*** Provided data Section Begins ***

Genes (1436): CDK8, GALNT14, SGIP1, SORCS1, EPAS1, KCNAB1, NEDD4L, TGDS, ALK, PGAP1, WASF3, WDR26, SLIT2, PRSS12, FAIM, CIITA, DEDD2, PRAME, LRRTM1, GAB2, FOXL2, SQSTM1, USP12, KALRN, MAB21L2, BMAL2, COMP, BMP2K, VPREB1, APEH, SATB1, CNTNAP4, HOXD3, MYF6, TBC1D22A, UCK2, FBXW12, HOMER3, E2F7, ANO2, SYNCRIP, RFX3, NPY, CAMK1D, TMEM175, TCF7, DEPDC1B, FBXO31, TMEM98, MACF1, TXK, HSPB8, VPS33B, ERGIC2, ZNF138, CDS2, NPTX2, NUDT4, SSR3, RBM33, SHQ1, HNRNPH1, CLIP4, GPR68, SEC61A2, PCDH9, CATSPERB, ARF6, MED30, FANCD2, CPE, RAN, ATP6V1E1, DYNLT5, CBLC, MYC, NOM1, ESYT3, POU4F3, SLC35G6, AFAP1, SCYL1, QSOX1, CNTNAP2, WWC2, SLC25A32, UGT8, FSTL4, PCNA, CCDC88A, INSL3, SWT1, ZNF37A, XPNPEP1, FASLG, FMR1NB, YPEL1, TCOF1, RAD51D, ING1, NIN, POT1, NPRL3, TMEM200A, MRPL39, SYT10, SERPIND1, SSBP1, TOP3B, LRBA, GLI3, WRAP53, COXFA4, ACKR3, MAL, GAN, FGF5, PPIP5K2, USP44, TFDP3, LTBP1, ARSJ, NUDT12, ADI1, PRKCE, DNAH7, ZDHHC17, GTF3C1, MMP14, CANX, GPC5, ACTR2, LRATD2, PLCG2, OR11H1, DZIP1L, ITIH2, TAFA4, AKTIP, FAM135B, GSTA4, KIF2B, ARHGAP28, SLC71A2, AMPD3, ADAT1, IFIT1B, NDST3, XPO6, ADM, CTDSP2, BANP, RAPGEF1, CCDC167, PLXNA4, RAB23, SLC1A3, SNRPF, SMARCA2, SLFN5, NOL10, SPRYD7, PANK1, TMEFF2, MTO1, CACNG4, PRP4K, QPCT, ST8SIA2, GALNT13, PTPN13, BCL9, KIF18A, LAMTOR5, HYAL4, OR5K2, NCAM2, GDAP2, RPS6KA3, CCT8L2, CAPN9, KRT222, GGTLC2, KHDRBS2, FCAR, FNTA, PXDC1, STK17B, OR4C13, ARVCF, UNC45B, KCNQ5, GRIN2A, TCERG1, RPS27A, SV2B, STX6, RIMBP2, MAP2K3, SP8, SND1, OXGR1, OSGIN2, MISP, KIN, BRK1, GP1BB, SLC7A7, VAV3, HSPA4, NTF3, GATA6, BCCIP, INPP5B, EXOSC3, TMCO1, CDC20B, GRIK5, C1D, FGF19, CCL2, DAZL, GLIS3, ZPR1, GZMA, UTP11, TMEM132B, ACTA2, CMIP, COL12A1, ADAMTS5, TAFA2, LHCGR, RAB31, ICA1, NSMCE3, OXNAD1, FYB1, RIPK2, NSMCE2, SETX, FBXO42, RPS3A, APCDD1, RHBDL2, LFNG, TC2N, CBR4, AMT, ADAMTS2, NUDT8, DLK2, MTIF2, RIT2, ZNF474, RANBP3, TP53TG3, PTGER4, SLC16A12, RRAGC, PCDH20, HBA1, OR4C3, DCT, BCLAF1, EEA1, RAX2, SLC39A6, MTHFSD, OR5K4, PAPPA, CDS1, ARG1, SLC6A8, DCSTAMP, TRIM9, ALG10B, CDH9, AKIRIN1, LGSN, HNRNPD, PYGL, IPO5, SLC10A7, AZU1, MRGPRD, SEMA5A, SRFBP1, TRIB1, CPLX1, PTBP1, TYW1, ZNF33A, SLC10A6, TRRAP, VAPA, IGFBPL1, TDRD3, MKLN1, ZNF358, TAS2R3, MAP4K5, MAOB, PIAS4, OSBPL3, DOCK1, PRIM2, GSDME, ST3GAL1, SAV1, OR4A47, ETFDH, NBN, FOXC2, UFD1, IDUA, FOXL1, ARL14EP, SUCLG1, MCF2, STK32A, TMEM184C, PTPRM, RBM28, NDUFV2, TMEM130, TERF2IP, UBE2E1, F9, CDX1, FAF1, WASHC5, HBM, CACNG5, PTHLH, PCP4, AGER, PHF14, GPR12, VGF, NDST4, MRGPRF, NEMF, RFTN1, SEC24D, CD52, AGK, PPP1R12A, FBXL17, CAPS, AP4S1, ABCB5, OPTN, VEGFC, SAMD12, PODXL, PTP4A1, VWF, PPIL2, PRC1, MTX2, FASTKD2, DEFB112, IDS, FARP1, PRDM8, ARV1, MAN2B2, MGAT4B, ARHGAP24, DNAJC6, NUDT5, HEYL, DHX32, RASSF2, SH3TC1, ALPK2, NUP155, TMEM106B, NHLRC1, POU2F2, RUNDC3B, TAS2R1, NKIRAS1, RAB5A, MRPL42, PRND, HSD17B2, SAMD3, ATMIN, DRD1, SHB, RUFY1, FCHO1, POU4F2, FBXO9, SOX14, FHOD3, RPS6KA5, TNC, RAD23B, FKTN, CENPN, TP53, S100P, B3GAT2, TPK1, ZCCHC14, DET1, PACRGL, OSBPL9, NUDT10, POP4, SLFN11, TIPARP, DYRK1A, DAB2, ANGPTL1, HBS1L, RAB1A, FGF18, BTBD9, CLDN1, ATP1A3, RPIA, GLO1, ZNF143, NBPF10, GPR101, SNX2, KCNH8, COL6A3, CCR7, ELOVL5, GPC6, RWDD2B, CTAGE1, SLC35G2, FSTL5, CYBA, DPYS, B3GALT5, CRIM1, DGKQ, MAP1LC3C, FLI1, HECW2, CNBD1, MNT, CFAP36, LRRC4, VDAC1, ADAM12, AHI1, OLFM4, MLPH, OCA2, OR5H2, KIF20B, DEFB116, BLVRA, EZH2, FAM50B, NTN4, RANBP1, SDCCAG8, MYEOV, LTC4S, RIMS1, DEFB110, MBNL2, GAS1, PPP4R2, GAK, SMARCE1, ADAM30, SUGCT, SFXN1, DROSHA, TARS1, MRPL21, IL4R, LIN28A, ANXA10, HNRNPDL, RNASEH2B, NXPH1, SPATA21, GPR19, ADGRF1, TMTC1, FSHB, CD109, GK2, COX11, GJA8, GP6, RMDN2, ZNF107, PCGF3, PDZRN3, WEE1, MYLK, KLF14, KIDINS220, ZP4, APBA2, GREB1L, SLC25A51, KLK10, GPR37, USP14, LEPR, IRX6, ASTN2, DEK, PAGE1, SH3D19, AGA, IER5, NAA35, MMP16, TLR4, KATNIP, ELAVL4, GHRHR, UPF1, YPEL5, GALNT17, ZNF385D, BMP8A, MOCOS, FBXO28, TMF1, RAD52, CA10, TRIM32, KCTD21, CNTN3, OR5K3, RPA3, TAFA1, POU3F1, TMEM59L, MCM10, SBDS, PLXNB3, E2F3, FBXW7, RASGEF1B, CDC25A, HOXD1, ATF7IP2, NDUFV1, TEKT4, CPNE5, DRC11, PIEZO2, ZNF318, ADD3, MRPS33, SLC23A2, KSR1, KCNJ12, ZC2HC1A, PALLD, TTC33, NLRP7, TOM1L1, IMPDH1, EFNB2, CDH10, PNCK, CDKN1B, PLXNB1, MCCC2, GJA10, GLT1D1, CREB1, HPCAL1, CCND1, HOOK3, LEP, CD44, IL2, SHISA2, PRKG2, OSBPL8, OGFRL1, PRLH, SORCS3, PNPLA6, ABCB4, NPM1, FBXL20, BRINP1, DPPA5, CD74, HNF4G, UBL4B, FAR2, GRM6, MEP1A, EXT1, CEP112, USP15, METTL15, FEZ2, KLHL25, PTPN23, C2orf66, KCNV2, FZD10, LAMA1, RNF11, NVL, RSAD2, P3H2, UTP18, JAKMIP1, ATP6V1E2, DEXI, PUM3, SLC6A17, DDX49, CCDC77, ALDH1B1, RMI1, NLE1, LIG4, LRGUK, CEP170, PAGE4, SLC35B4, STX2, CALN1, DCTD, RBBP8, LCLAT1, REG1A, TNFRSF21, MED15, CELF2, ARHGEF1, SNX24, WDR3, ID2, FAM89A, CHAC2, ARHGAP10, CPT1A, PIK3CB, RAB20, TNFSF13B, VCL, SLITRK6, NDUFS5, FANK1, PPP1R17, LGALS9, PEX26, STK17A, NBPF4, NLRP2, NAV3, KHDC3L, KCNMB1, RPRM, PLEKHG6, CDH6, DHX29, MON1B, ZNF425, ZNF786, AP1S1, ELP2, FNDC8, PAWR, DAG1, RALGPS2, AKR1B1, CCDC14, PLA2G4A, ACP6, RAB27B, CDYL2, PEBP1, CCDC38, ETAA1, ACER1, LEPROT, DHX30, CLDN5, RDH13, COCH, GOT1, NTRK2, UMPS, SPOCK3, FHL3, MRPL52, KIF21A, ETS1, ZIC3, ENAH, PHF6, GSDMC, STARD3, NTNG2, CILK1, HSP90AA1, APOLD1, BMP3, MRPS35, ADAMTS1, XPR1, UBXN11, NRXN1, CACNG1, SBK1, ERC1, ZNF311, TFAP2B, IRAK1BP1, MTCL1, KCNK9, JAK3, CRTC1, FGF13, DCAF13, RANBP17, PDIA4, SMARCC1, GATB, EFHB, TBX1, SHH, EDNRA, MRPS11, DGCR8, ARSI, RYR2, KCNF1, BCAP31, SUDS3, CDK13, CLDN18, MYO10, DAOA, ASAP1, IL17RA, CGA, NTNG1, RNF123, SLC30A5, OR4C12, KNL1, BCL6, MYT1L, IGFBP4, KHDC1, ZNF254, GOLM1, HNRNPK, GNAL, BASP1, FBXL14, ANKRD30B, SF3A3, POTEA, BUD13, EEF2, MAML1, SHROOM4, EIPR1, CSRP2, BID, ISCA1, ODC1, SNX8, PKIA, SLC25A45, HBZ, STXBP2, GSTA5, SRBD1, LHX4, LRIG1, WNK1, RHOQ, STK38L, CHMP1B, CHRFAM7A, IFIT5, KLF4, APOH, NCK1, RNF141, ADAM23, DEFB113, RABAC1, VEPH1, RBM15, MVD, TRAM1L1, EIF1AX, COPS8, TAOK3, TSLIG3A, ABCD1, SUCLG2, BARX1, IL17C, CMC2, AXIN2, SLC25A40, ADK, FAM3B, HYCC1, LRRC73, TEC, PLEKHF1, PIWIL1, WSB1, NR3C2, SGSM2, MAF, TTC13, MRM2, NPR3, TAFA5, CNNM1, RGS9, ERCC8, G2E3, MAD1L1, DEGS1, ABHD4, FAS, PEX2, DLEU7, CTNNA2, GTF3C3, ARL6IP6, ZFPM1, TMEM154, ELOVL7, GSG1L, WDFY3, MIB1, MAPK1, RGS18, OR4A5, BDP1, NINJ2, CRYBG2, DIAPH3, DSCAM, FMO5, MCOLN1, CEBPD, C9, EPB41L2, ZC3H18, KLHL42, NSG2, LTBP3, RNF32, TPGS2, TMEM230, PABPC4, PDE4B, KLHL2, DGKK, ZNF574, BMS1, CYP1B1, ATP6V1C2, PSMG3, KLHL22, CNIH4, DCAF16, TPMT, TUBA8, SLC6A7, EPS15, IRX5, REG3A, LOXL4, NMRK2, CHD1L, EOGT, KAT6B, KCNC4, L3MBTL3, MED21, PRDM9, EHD3, CSPG5, GPC4, GZMK, NFE2L2, EFNA5, FSHR, ELP6, PRKCA, RIMS2, TNS4, SYT1, EFHC2, COLEC12, SCFD1, RAB3C, NIPAL1, PROSER2, KAT2B, ABHD12B, PRRT3, CDH18, FMN2, GCM1, CDC50A, SGO1, GREM2, IL7, SCARF2, CYYR1, ANTXR2, ASIC2, RSPH14, TMPRSS15, CTHRC1, RBMX, DYNC1H1, HEMK2, ITPRID1, DAPK3, UBE2F, PTX3, CNIH3, SBF2, MTFR2, NAPG, SLC22A23, ESM1, IMPG1, GABRP, ROCK1, JUN, DHDDS, CERK, CDKN2C, BMP15, BSN, SEPTIN5, CDC123, MAPK10, SERPINE1, SWAP70, RAB12, NARS2, MYCBP, RASGRP3, TCF4, PTGS2, MAP1LC3B, NDP, COMT, GPD2, MSMO1, STRN3, SFSWAP, NCR1, COPE, WFS1, GAB4, CAMK2A, CCL7, AP3M1, SLC28A3, GABRB3, GJB7, ABHD13, TXNL1, KBTBD8, CHCHD3, PPFIBP1, UNG, CHODL, ADAMTS18, IRX3, ASB3, HTRA3, PI4KA, FAM78B, AUTS2, BCL2L13, PDE7B, MAP1S, PPP2R2C, SRPK3, HRH2, TTF1, WDR64, B3GNT3, CCNL1, NXPE2, MXI1, DCAF4L2, POGK, PPP2R5C, ACSBG2, OXA1L, IDI1, PLCL2, SLC16A4, EEF1A1, IL21R, TXNRD2, ATCAY, SP4, TXNDC2, SCAND3, TPRG1, PRKDC, MOCS2, ESCO1, TUT7, LRRFIP1, GSTA3, SNRPD1, PSMA2, OR5K1, UBE2N, CDH12, KARS1, ZFAT, MAP1B, GPR82, TPCN2, NADK2, DAPK1, LTO1, METAP2, CAMP, TMEM132D, ROPN1, SLITRK5, GNA12, SENP6, PPP4R3A, JAKMIP2, RAMP1, EDEM3, PFKP, SLC26A1, NUDT1, GPR34, MDH1B, RNF6, NT5E, DEFB115, NCAPG, SLC17A5, ABCB1, ERLEC1, PHF2, MEIS1, KCNA4, FANCD2OS, KHDRBS3, ECHDC3, NICN1, SLITRK1, NEUROD2, CYRIB, TANGO2, DUSP29, MYO6, ZNF280A, CHRM3, GPX5, SUB1, ZNF169, TMEM121B, PKD1L2, PDGFRB, TLX3, NABP1, SIX3, SLCO3A1, PPM1F, PKP2, PTCD2, HERC2, DIO3, COLEC10, NIPBL, SLC10A4, FMNL2, NIBAN1, SLC30A8, RNF144A, CCDC91, NIBAN3, CCDC3, PHIP, ALDH9A1, CPO, NKX2-3, RNF113B, SYT4, FER, BRINP3, LMBR1, WARS2, MSX2, TEX35, ZNF267, MED1, CPNE8, RANBP3L, ZNF337, RAB36, CLUH, ZCCHC10, AMY1B, BACE2, TUBB2A, CUL1, AQP1, ZNF462, PTPDC1, PP2D1, CDKN1A, BCO1, USP26, SCAP, LPP, PRKD1, ATP8A2, PPP2R2B, COX7A2, VPS26C, VMAC, MR1, NUBP1, TAL2, GOLGA8G, CCDC68, GPR39, COL4A2, ATP8B1, PIK3R1, BCL3, JAM2, ADGRF5, CADM1, CPLANE2, LOX, ZNF532, HEY1, SNX14, DCAF10, ITGA2, DNAH11, PRCP, GPHRA, VCPKMT, CRLF1, RPL15, PRSS48, CLCN5, REP15, NME6, ZNF680, LBH, TP53BP2, FAM120A, ADAD1, GJC1, MYB, RAP1GAP2, WASL, FOXG1, PPID, MRFAP1, FAM20B, MALT1, KCNA5, LTN1, LRIG3, ACBD6, KCNIP4, HTR1E, AGPS, GAGE1, SPACA3, TRMT2A, PNPT1, UQCRFS1, GATA3, TMEM248, AGTPBP1, XKR3, SZRD1, PRMT6, FMR1, AKAP13, WDR20, ST8SIA3, SLC25A24, PPP4R3B, SPAG17, CCDC185, NR4A2, CDC42EP3, AMZ1, TRIM27, TOP2A, TJP1, COL22A1, KLF7, CAPN13, ROBO2, UCK1, CAVIN2, SREK1, AMY1C, CDC45, OR2W1, GSTP1, PRKAA1, PCP2, LCORL, TTYH3, BAIAP2L1, CHST12, TFAP2D, PDIA6, RAB17, KDM1B, NEIL3, CLDND1, KIAA1328, ABCC10, XAB2, RNF144B, NXPE4, MED27, AGT, TRIM13, AFF2, NEUROD6, SLC16A7, CPEB4, EXOC4, CFAP58, TADA1, IL20RB, LBR, WDR37, TRMT1L, NKX6-1, ATP5F1C, SNCAIP, LYPD1, WDR7, PCDH17, HAO2, ZNF683, ID4, TP63, ADGRD1, BRAT1, ITGB5, GDF1, EPS8L1, ZAR1, IGHMBP2, SLC39A10, RFX2, CDCA7L, USP18, IQCE, CHCHD2, MAOA, KCNJ3, COA1, GABRA5, TNFRSF11B, SPRED2, PALM, IFIT1, MRPL46, DUSP5, ACOX3, ANKRD10, B4GALNT3, GJA5, PXDN, STK31, CEP70, RET, RAP2A, NTRK3, DCLK2, HBQ1, STAC2, ATP23, NECAP2, FAM124A, CERS1, EXO1, ZNF519, NARS1, HTR1B, NOTCH2, ZFHX4, MPLKIP, ABHD3, ZNF354C, IL6, ADCYAP1R1, TPO, ZNF33B, ALG10, EMP2, OVCH1, ADCY8, TBC1D5, CELSR1, WDR70, ADARB2, DYNLRB2, KLHL26, STMN2, AKAP7, FASTKD3, THOC1, CCL11, SKP1, ZNF589, HBA2, GPC3, LRP10, SORCS2, WSB2, PHKG1, REG1B, TUBB2B, KLHDC2, CARTPT, TRAPPC12, SLITRK2, L3MBTL4, YIPF3, PRG2, OR2B3, HS6ST2, MST1, SPAM1, GABRG3, PIK3C3, KCNQ3, TJAP1, PLK2, DPYSL3, HECW1, ROBO1, VLDLR, PPP1R1B, METTL16, APOA5, MRPS27, GLCCI1, PLD5, MLLT1, CD9, FAM221A, BRAF, RXFP3, PDE4D, COL4A1, ADCY2, AKAP4, TOMM7, MDGA1, ZFAND3, SRRM4, COLGALT1, CD180, MATK, FOLH1, BRI3, IDH3G, PAFAH1B1, ADAMTS12, KCNRG, EMC3, GNAZ, CCNB3, UBE2E2, GPR151, PLAU, CDK12, RNF2, ATL1, RBL2, TTC29, PAQR3, EIF2AK3, TNFRSF1A, INHBA, CAPN2, TMEM38B, SLC15A4, MTRR, NPY1R, TLL1, KCNIP1, GAPT, KCNJ6, TBX15, MRPL32, CD2AP, PRKD3, CELF4, ABLIM2, CNKSR2, OCIAD1, RGS21, SMPX, ALDH8A1, SCLY, CMTR1
Column: DataSheet1.xlsx-TF_direct_targets_all_genes-Unnamed_8
Caption: Click here for additional data file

*** Provided data Section Ends ***

Return exactly, and only, the line containing "Column: DataSheet1.xlsx-TF_direct_targets_all_genes-Unnamed_8" and every line after it through the end of the material.

■ **Response**:
Column: DataSheet1.xlsx-TF_direct_targets_all_genes-Unnamed_8
Caption: Click here for additional data file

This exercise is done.